Q: What is sudden cardiac arrest?
A: Sudden cardiac arrest is a condition in which the heartbeat stops abruptly and unexpectedly. This usually is caused by ventricular fibrillation, when the bottom ventricle of the heart quivers uncontrollably and cannot pump blood. Rapid defibrillation is the only effective treatment for this.
Q: Is sudden cardiac arrest the same as a heart attack?
A: No. A heart attack is a condition in which a blood clot suddenly blocks a coronary artery, resulting in the death of heart muscle supplied by that artery. Heart attack patients usually experience chest pain and usually remain conscious. Heart attacks are serious and sometimes lead to sudden cardiac arrest.
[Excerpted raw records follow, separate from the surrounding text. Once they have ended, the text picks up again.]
- ceramide-2 (C24) + 1-phosphatidyl-1D-myo-inositol (1-16:1, 2-16:1) -> inositol-P-ceramide B (C24) + diglyceride (1-16:1, 2-16:1) in the cytoplasm. IPC synthase (PI (1-16:1, 2-16:1) ceramide-2 (C24)), encoded by KEI1 and AUR1.
- ceramide-2 (C24) + 1-phosphatidyl-1D-myo-inositol (1-18:0, 2-16:1) -> inositol-P-ceramide B (C24) + diglyceride (1-18:0, 2-16:1) in the cytoplasm. IPC synthase (PI (1-18:0, 2-16:1) ceramide-2 (C24)), encoded by KEI1 and AUR1.
- ceramide-2 (C24) + 1-phosphatidyl-1D-myo-inositol (1-18:1, 2-16:1) -> inositol-P-ceramide B (C24) + diglyceride (1-18:1, 2-16:1) in the cytoplasm. IPC synthase (PI (1-18:1, 2-16:1) ceramide-2 (C24)), encoded by KEI1 and AUR1.
- ceramide-2 (C24) + 1-phosphatidyl-1D-myo-inositol (1-16:0, 2-18:1) -> inositol-P-ceramide B (C24) + diglyceride (1-16:0, 2-18:1) in the cytoplasm. IPC synthase (PI (1-16:0, 2-18:1) ceramide-2 (C24)), encoded by KEI1 and AUR1.
- ceramide-2 (C24) + 1-phosphatidyl-1D-myo-inositol (1-16:1, 2-18:1) -> inositol-P-ceramide B (C24) + diglyceride (1-16:1, 2-18:1) in the cytoplasm. IPC synthase (PI (1-16:1, 2-18:1) ceramide-2 (C24)), encoded by KEI1 and AUR1.
- ceramide-2 (C24) + 1-phosphatidyl-1D-myo-inositol (1-18:0, 2-18:1) -> inositol-P-ceramide B (C24) + diglyceride (1-18:0, 2-18:1) in the cytoplasm. IPC synthase (PI (1-18:0, 2-18:1) ceramide-2 (C24)), encoded by KEI1 and AUR1.
- ceramide-2 (C24) + 1-phosphatidyl-1D-myo-inositol (1-18:1, 2-18:1) -> inositol-P-ceramide B (C24) + diglyceride (1-18:1, 2-18:1) in the cytoplasm. IPC synthase (PI (1-18:1, 2-18:1) ceramide-2 (C24)), encoded by KEI1 and AUR1.
- ceramide-2 (C26) + 1-phosphatidyl-1D-myo-inositol (1-16:0, 2-16:1) -> inositol-P-ceramide B (C26) + diglyceride (1-16:0, 2-16:1) in the cytoplasm. IPC synthase (PI (1-16:0, 2-16:1) ceramide-2 (C26)), encoded by KEI1 and AUR1.
- ceramide-2 (C26) + 1-phosphatidyl-1D-myo-inositol (1-16:1, 2-16:1) -> inositol-P-ceramide B (C26) + diglyceride (1-16:1, 2-16:1) in the cytoplasm. IPC synthase (PI (1-16:1, 2-16:1) ceramide-2 (C26)), encoded by KEI1 and AUR1.
- ceramide-2 (C26) + 1-phosphatidyl-1D-myo-inositol (1-18:0, 2-16:1) -> inositol-P-ceramide B (C26) + diglyceride (1-18:0, 2-16:1) in the cytoplasm. IPC synthase (PI (1-18:0, 2-16:1) ceramide-2 (C26)), encoded by KEI1 and AUR1.
- ceramide-2 (C26) + 1-phosphatidyl-1D-myo-inositol (1-18:1, 2-16:1) -> inositol-P-ceramide B (C26) + diglyceride (1-18:1, 2-16:1) in the cytoplasm. IPC synthase (PI (1-18:1, 2-16:1) ceramide-2 (C26)), encoded by KEI1 and AUR1.
- ceramide-2 (C26) + 1-phosphatidyl-1D-myo-inositol (1-16:0, 2-18:1) -> inositol-P-ceramide B (C26) + diglyceride (1-16:0, 2-18:1) in the cytoplasm. IPC synthase (PI (1-16:0, 2-18:1) ceramide-2 (C26)), encoded by KEI1 and AUR1.
- ceramide-2 (C26) + 1-phosphatidyl-1D-myo-inositol (1-16:1, 2-18:1) -> inositol-P-ceramide B (C26) + diglyceride (1-16:1, 2-18:1) in the cytoplasm. IPC synthase (PI (1-16:1, 2-18:1) ceramide-2 (C26)), encoded by KEI1 and AUR1.
- ceramide-2 (C26) + 1-phosphatidyl-1D-myo-inositol (1-18:0, 2-18:1) -> inositol-P-ceramide B (C26) + diglyceride (1-18:0, 2-18:1) in the cytoplasm. IPC synthase (PI (1-18:0, 2-18:1) ceramide-2 (C26)), encoded by KEI1 and AUR1.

However, sudden cardiac arrest may occur independently from a heart attack and without warning signs. Sudden cardiac arrest results in death if not treated immediately.
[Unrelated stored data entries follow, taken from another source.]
One subsystem of Path2Models BMID000000141754, a genome-scale metabolic model of Aliivibrio salmonicida (strain LFI1238): 12 reactions and 11 genes.
The model assigns no subsystems; reactions are grouped by the KEGG pathway of their KEGG reaction. Arrows are two-way because the pipeline did not curate directions.

- H2O + Thiamine <=> H(+) + 4-amino-5-hydroxymethyl-2-methylpyrimidine + 5-(2-hydroxyethyl)-4-methylthiazole in the intracellular. Thiamin hydrolase (EC 3.5.99.2), encoded by VSAL_II0490. KEGG R02133.
- 4-amino-5-hydroxymethyl-2-methylpyrimidine <=> 5-amino-1-(5-phosphonato-D-ribosyl)imidazol-3-ium in the intracellular. R03472, encoded by VSAL_I2983. KEGG R03472.
- H(+) + ADP + 4-amino-2-methyl-5-phosphonatomethylpyrimidine(2-) <=> ATP + 4-amino-5-hydroxymethyl-2-methylpyrimidine in the intracellular. ATP:4-amino-5-hydroxymethyl-2-methylpyrimidine 5-phosphotransferase (EC 2.7.1.49), encoded by VSAL_II0486. KEGG R03471.
- H(+) + ADP + 4-methyl-5-(2-phosphonatooxyethyl)thiazole(2-) <=> ATP + 5-(2-hydroxyethyl)-4-methylthiazole in the intracellular. ATP:4-methyl-5-(2-hydroxyethyl)-thiazole 2-phosphotransferase (EC 2.7.1.50), encoded by VSAL_II0491. KEGG R04448.
- L-cysteine zwitterion + [Enzyme]-cysteine <=> L-alanine zwitterion + [Enzyme]-S-sulfanylcysteine in the intracellular. L-cysteine:[ThiI] sulfurtransferase (EC 2.8.1.7), encoded by VSAL_I0717. KEGG R07460.
- [Enzyme]-S-sulfanylcysteine + C15813 <=> C15814 in the intracellular. R07461, encoded by VSAL_I0938. KEGG R07461.
- 2-Methyl-4-amino-5-hydroxymethylpyrimidine diphosphate + ADP <=> ATP + 4-amino-2-methyl-5-phosphonatomethylpyrimidine(2-) in the intracellular. ATP:4-amino-2-methyl-5-phosphomethylpyrimidine phosphotransferase (EC 2.7.4.7), encoded by VSAL_II0486. KEGG R04509.
- H(+) + 2-Methyl-4-amino-5-hydroxymethylpyrimidine diphosphate + 4-methyl-5-(2-phosphonatooxyethyl)thiazole(2-) <=> diphosphate(3-) + thiamine(1+) monophosphate(2-) in the intracellular. 2-methyl-4-amino-5-hydroxymethylpyrimidine-diphosphate:4-methyl-5-(2-phosphoethyl)-thiazole 2-methyl-4-aminopyridine-5-methenyltransferase (EC 2.5.1.3), encoded by VSAL_I2984 or VSAL_II0492. KEGG R03223.
- diphosphate(3-) + C15813 <=> C15810 + ATP in the intracellular. ATP:[ThiS] adenylyltransferase (EC 2.7.7.73), encoded by VSAL_I2985. KEGG R07459.
- ATP + thiamine(1+) monophosphate(2-) <=> ADP + Thiamine diphosphate in the intracellular. ATP:thiamin-phosphate phosphotransferase (EC 2.7.4.16), encoded by VSAL_I0927. KEGG R00617.
- H2O + Thiamine diphosphate <=> H(+) + thiamine(1+) monophosphate(2-) + phosphate in the intracellular. Thiamin diphosphate phosphohydrolase (EC 3.6.1.15), encoded by VSAL_I0927. KEGG R00615.
- H(+) + pyruvate + D-glyceraldehyde 3-phosphate <=> CO(2) + 1-deoxy-D-xylulose 5-phosphate(2-) in the intracellular. 1-Deoxy-D-xylulose-5-phosphate pyruvate-lyase (carboxylating) (EC 2.2.1.7), encoded by VSAL_I0933. KEGG R05636.

Subsystem: Thiamine metabolism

Q: Who is at risk for sudden cardiac arrest?
A: While the average age of sudden cardiac arrest patients is about 65, sudden cardiac arrest is unpredictable and can strike anyone, anywhere, anytime.
Q: What is an AED?
A: An AED, or automated external defibrillator, is a device that automatically analyzes heart rhythms and advises the operator to deliver an electric current if the heart is in ventricular fibrillation, an otherwise fatal rhythm.
Q: Do I have to be a doctor, nurse or paramedic to use an AED?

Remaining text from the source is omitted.